There are a few major problems with this interface. The whole area near Scan To Folder is unnecessary if it is called from within an application. I don’t want the user to specify where it goes, the format or automatic task. The second major issue is if I change Scan Mode to Flatbed (even though I have a sheet feed scanner), parts of the UI dim and I have to quit the app (same thing happens in Apple’s Image Capture application).

So while this is great in theory (I’ve seen one app use this and apparently not care about the issues), it is a poor user experience in any app other than Image Capture. I’ll write up a bug for Apple on this, but who knows when it will get fixed. As for my other issues with ICA, I opened an Apple DTS incident and some of my issues were confirmed as bugs. Wow, that makes it almost impossible to use ICA as I found several bugs in just a simple use of the API.
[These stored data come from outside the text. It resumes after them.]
- PCDH12: diencephalic-mesencephalic junction dysplasia syndrome 1 (OMIM:251280)
- PCDH19: developmental and epileptic encephalopathy, 9 (OMIM:300088, 1/3)
- PCDHGC4: neurodevelopmental disorder with poor growth and skeletal anomalies (OMIM:619880)
- PCK1: phosphoenolpyruvate carboxykinase deficiency, cytosolic (OMIM:261680, 1/1)
- PCLO: pontocerebellar hypoplasia type 3 (OMIM:608027, 4/4)
- PCNA: ataxia-telangiectasia-like disorder 2 (OMIM:615919, 4/4)
- PCYT1A: Congenital Generalized Lipodystrophy Type 5 (OMIM:620680, 1/2); spondylometaphyseal dysplasia-cone-rod dystrophy syndrome (OMIM:608940, 4/4)
- PDE10A (phosphodiesterase 10A): infantile-onset generalized dyskinesia with orofacial involvement (OMIM:616921)
- PDE2A (phosphodiesterase 2A): intellectual developmental disorder with paroxysmal dyskinesia or seizures (OMIM:619150, 3/3)
- PDGFRB: myofibromatosis, infantile, 1 (OMIM:228550)
- PDHA1: pyruvate dehydrogenase E1-alpha deficiency (OMIM:312170, 1/1)
- PDZD7: hearing loss, autosomal recessive 57 (OMIM:618003)
- PDZD8: intellectual developmental disorder with autism and dysmorphic facies (OMIM:620021)
- PERP: Olmsted syndrome 2 (OMIM:619208, 4/4)
- PET100: mitochondrial complex IV deficiency, nuclear type 12 (OMIM:619055, 10/10)
- PEX1: peroxisome biogenesis disorder 1A (Zellweger) (OMIM:214100, 2/2); Heimler syndrome 1 (OMIM:234580, 14/14)
- PEX12: peroxisome biogenesis disorder type 3B (OMIM:266510, 1/1)
- PEX14: peroxisome biogenesis disorder 13A (Zellweger) (OMIM:614887, 2/2)
- PEX16: peroxisome biogenesis disorder 8B (OMIM:614877, 2/4)
- PEX2 (peroxisomal biogenesis factor 2): peroxisome biogenesis disorder 5B (OMIM:614867, 1/1)
- PGAP1: intellectual disability, autosomal recessive 42 (OMIM:615802, 1/2)
- PGAP2: hyperphosphatasia with impaired intellectual development syndrome 3 (OMIM:614207, 1/2)
- PGAP3: hyperphosphatasia with impaired intellectual development syndrome 4 (OMIM:615716, 5/5)
- PGBD5: neurodevelopmental disorder with seizures, hypotonia, and variable spasticity (OMIM:621482, 10/10)
- PGM2L1: neurodevelopmental disorder with hypotonia, dysmorphic facies, and skin abnormalities (OMIM:620191, 4/4)
- PHEX: X-linked dominant hypophosphatemic rickets (OMIM:307800, 1/1)
- PHIP (PHIP subunit of CUL4-Ring ligase complex): PHIP-related behavioral problems-intellectual disability-obesity-dysmorphic features syndrome (OMIM:617991)
- PHKA2: glycogen storage disease IXa1 (OMIM:306000, 4/13)
- PHKB: glycogen storage disease IXb (OMIM:261750)
- PHKG2: glycogen storage disease IXc (OMIM:613027, 3/3)
- PHOX2B: central hypoventilation syndrome, congenital, 1, with or without Hirschsprung disease (OMIM:209880, 8/10)
- PI4K2A: neurodevelopmental disorder with hyperkinetic movements, seizures, and structural brain abnormalities (OMIM:620732, 4/4)
- PI4KA: hereditary spastic paraplegia 84 (OMIM:619621, 1/2); Gastrointestinal Defects and Immunodeficiency Syndrome 2 (OMIM:619708, 2/14)
- PIDD1: intellectual developmental disorder, autosomal recessive 75, with neuropsychiatric features and variant lissencephaly (OMIM:619827, 4/9)
- PIGA: multiple congenital anomalies-hypotonia-seizures syndrome 2 (OMIM:300868, 10/10); NEURODEVELOPMENTAL DISORDER WITH EPILEPSY AND HEMOCHROMATOSIS (OMIM:301072, 6/6)
- PIGC: glycosylphosphatidylinositol biosynthesis defect 16 (OMIM:617816, 3/3)
- PIGG: intellectual disability, autosomal recessive 53 (OMIM:616917, 4/5)
- PIGK (phosphatidylinositol glycan anchor biosynthesis class K): neurodevelopmental disorder with hypotonia and cerebellar atrophy, with or without seizures (OMIM:618879)
- PIGL: CHIME syndrome (OMIM:280000, 2/2)
- PIGM (phosphatidylinositol glycan anchor biosynthesis class M): hypercoagulability syndrome due to glycosylphosphatidylinositol deficiency (OMIM:610293, 2/3)
- PIGP: developmental and epileptic encephalopathy, 55 (OMIM:617599)
- PIGS: glycosylphosphatidylinositol biosynthesis defect 18 (OMIM:618143, 6/6)
- PIGT: multiple congenital anomalies-hypotonia-seizures syndrome 3 (OMIM:615398)
- PIGW: hyperphosphatasia with intellectual disability syndrome 5 (OMIM:616025, 1/1)
- PIK3CD: immunodeficiency 14b, autosomal recessive (OMIM:619281, 1/2)
- PIK3R1: agammaglobulinemia 7, autosomal recessive (OMIM:615214, 1/1); immunodeficiency 36 with lymphoproliferation (OMIM:616005, 2/4)
- PINK1: autosomal recessive early-onset Parkinson disease 6 (OMIM:605909)
- PITRM1: spinocerebellar ataxia, autosomal recessive 30 (OMIM:619405, 2/4)
- PKHD1: polycystic kidney disease 4 (OMIM:263200, 4/16)
- PLAA: neurodevelopmental disorder with progressive microcephaly, spasticity, and brain anomalies (OMIM:617527, 7/7)
- PLAAT3: lipodystrophy, familial partial, type 9 (OMIM:620683, 1/5)
- PLCB1: developmental and epileptic encephalopathy, 12 (OMIM:613722, 1/1)
- PLCE1: nephrotic syndrome, type 3 (OMIM:610725, 7/14)
- PLCG2: autoinflammation-PLCG2-associated antibody deficiency-immune dysregulation (OMIM:614878, 2/2); familial cold autoinflammatory syndrome 3 (OMIM:614468)
- PLEKHG2: leukodystrophy and acquired microcephaly with or without dystonia; (OMIM:616763)
- PLG: hypoplasminogenemia (OMIM:217090, 11/12)
- PLP1: Pelizaeus-Merzbacher spectrum disorder (OMIM:312080, 9/9); hereditary spastic paraplegia 2 (OMIM:312920, 2/10)
- PLPBP (pyridoxal phosphate binding protein): epilepsy, early-onset, vitamin B6-dependent (OMIM:617290, 1/7)
- PLS1: hearing loss, autosomal dominant 76 (OMIM:618787)
- PLXND1 (plexin D1): congenital heart defects, multiple types, 9 (OMIM:620294, 2/6)
- PMM2: PMM2-congenital disorder of glycosylation (OMIM:212065, 19/23)
- PMP22: Charcot-Marie-Tooth disease type 3 (OMIM:145900, 1/1)
- PMPCA: autosomal recessive spinocerebellar ataxia 2 (OMIM:213200, 27/27)
- PMPCB: multiple mitochondrial dysfunctions syndrome 6 (OMIM:617954, 4/5)
- PNKD: paroxysmal nonkinesigenic dyskinesia 1 (OMIM:118800)
- PNP: purine nucleoside phosphorylase deficiency (OMIM:613179, 1/1)
- PNPT1: combined oxidative phosphorylation defect type 13 (OMIM:614932, 2/2)
- POC1B: cone-rod dystrophy 20 (OMIM:615973, 1/2)
- POGZ: intellectual disability-microcephaly-strabismus-behavioral abnormalities syndrome (OMIM:616364, 15/18)
- POLD1: immunodeficiency 120 (OMIM:620836, 1/3)
- POLD3: immunodeficiency 122 (OMIM:620869, 2/2)
- POLE: intrauterine growth retardation, metaphyseal dysplasia, adrenal hypoplasia congenita, genital anomalies, and immunodeficiency (OMIM:618336, 1/15)
- POLG: mitochondrial DNA depletion syndrome 4a (OMIM:203700, 1/3); mitochondrial DNA depletion syndrome 4b (OMIM:613662)
- POLG2: mitochondrial DNA depletion syndrome 16 (hepatic type) (OMIM:618528, 1/1)
- POLH: xeroderma pigmentosum variant type (OMIM:278750, 1/1)
- POLR1A: leukodystrophy, hypomyelinating, 27 (OMIM:620675, 1/2); acrofacial dysostosis Cincinnati type (OMIM:616462, 1/17)
- POLR1C: leukodystrophy, hypomyelinating, 11 (OMIM:616494, 4/8)
- POLR3A: leukodystrophy, hypomyelinating, 7, with or without oligodontia and/or hypogonadotropic hypogonadism (OMIM:607694, 2/19)
- POLR3B: leukodystrophy, hypomyelinating, 7, with or without oligodontia and/or hypogonadotropic hypogonadism (OMIM:607694, 2/19); Charcot-Marie-Tooth disease, demyelinating, IIA 1I (OMIM:619742, 4/6)
- POLR3K: leukodystrophy, hypomyelinating, 21 (OMIM:619310, 2/2)
- POLRMT: combined oxidative phosphorylation deficiency 55 (OMIM:619743, 2/8)
- POMC: obesity due to pro-opiomelanocortin deficiency (OMIM:609734, 1/2)
- POMGNT2: muscular dystrophy-dystroglycanopathy type C8 (OMIM:618135, 2/3)
- POMK: muscular dystrophy-dystroglycanopathy type C12 (OMIM:616094, 2/2)
- POMT1 (protein O-mannosyltransferase 1): muscular dystrophy-dystroglycanopathy (congenital with impaired intellectual development), type B, 1 (OMIM:613155)
- POMT2: autosomal recessive limb-girdle muscular dystrophy type 2N (OMIM:613158)
- POU1F1: pituitary hormone deficiency, combined, 1 (OMIM:613038, 1/1)
- PPA2: sudden cardiac failure, infantile (OMIM:617222, 2/7)
- PPCS: cardiomyopathy, dilated, 2c (OMIM:618189, 1/5)
- PPIB: osteogenesis imperfecta type 9 (OMIM:259440, 1/2)
- PPP1R13L: arrhythmogenic cardiomyopathy with variable ectodermal abnormalities (OMIM:620519, 6/13)
- PPP2CA: Houge-Janssens syndrome 3 (OMIM:618354, 4/9)
- PPP3CA: developmental and epileptic encephalopathy 91 (OMIM:617711, 3/6)
- PRDM12 (PR/SET domain 12): congenital insensitivity to pain-hypohidrosis syndrome (OMIM:616488, 17/18)
- PRDM13: cerebellar dysfunction, impaired intellectual development, and hypogonadotropic hypogonadism (OMIM:619761, 3/3)
- PRDX1: methylmalonic aciduria and homocystinuria type cblC (OMIM:277400, 133/175)
- PRF1: familial hemophagocytic lymphohistiocytosis 2 (OMIM:603553, 23/23)
- PRKACG: platelet-type bleeding disorder 19 (OMIM:616176, 2/2)
- PRKAR1B: Marbach-Schaaf neurodevelopmental syndrome (OMIM:619680, 3/6)
- PRKDC: severe combined immunodeficiency due to DNA-PKcs deficiency (OMIM:615966, 1/1)
- PRKG2: spondylometaphyseal dysplasia, pagnamenta type (OMIM:619638, 1/3)
- PROC: thrombophilia due to protein C deficiency, autosomal recessive (OMIM:612304, 1/9)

Will Apple fix ICA? Hopefully. When? I don’t have any clue. My hope is that it is sooner rather than later.

Threading rears its ugly head, again

It seems to be a recurring topic here on my blog, threading. I was asked to look at a problem for a client yesterday and discovered a very subtle threading issuing (I actually didn’t create it, one of the other people on the project created the problem when he added some code). Basically in order to show progress while the app is doing stuff, some code is executed on a separate thread. However, the main thread basically spins in a loop using something like:

while (threadRunning)
{
	NSDate *newDate = [[NSDate alloc] initWithTimeIntervalSinceNow:0.05];
	[[NSRunLoop currentRunLoop] runMode:NSDefaultRunLoopMode beforeDate:newDate];
	[newDate release];
}

The application uses CoreData for managing data and the second thread accesses the CoreData store. You would think that the above code blocks the main thread from doing anything while the second thread is running, but like my issue with NSTask, the main thread is actually doing something. In this case, the UI is bound using Cocoa bindings to the managed object context and the secondary thread was also using the same managed object context. As explained in Apple’s docs on Core Data multi-threading, you could get a deadlock when 2 threads are accessing the same managed object context at the same time. Bindings hid the fact that they were talking to the managed object context. I should have realized this, but I didn’t.

Will I ever learn about how to get threading right?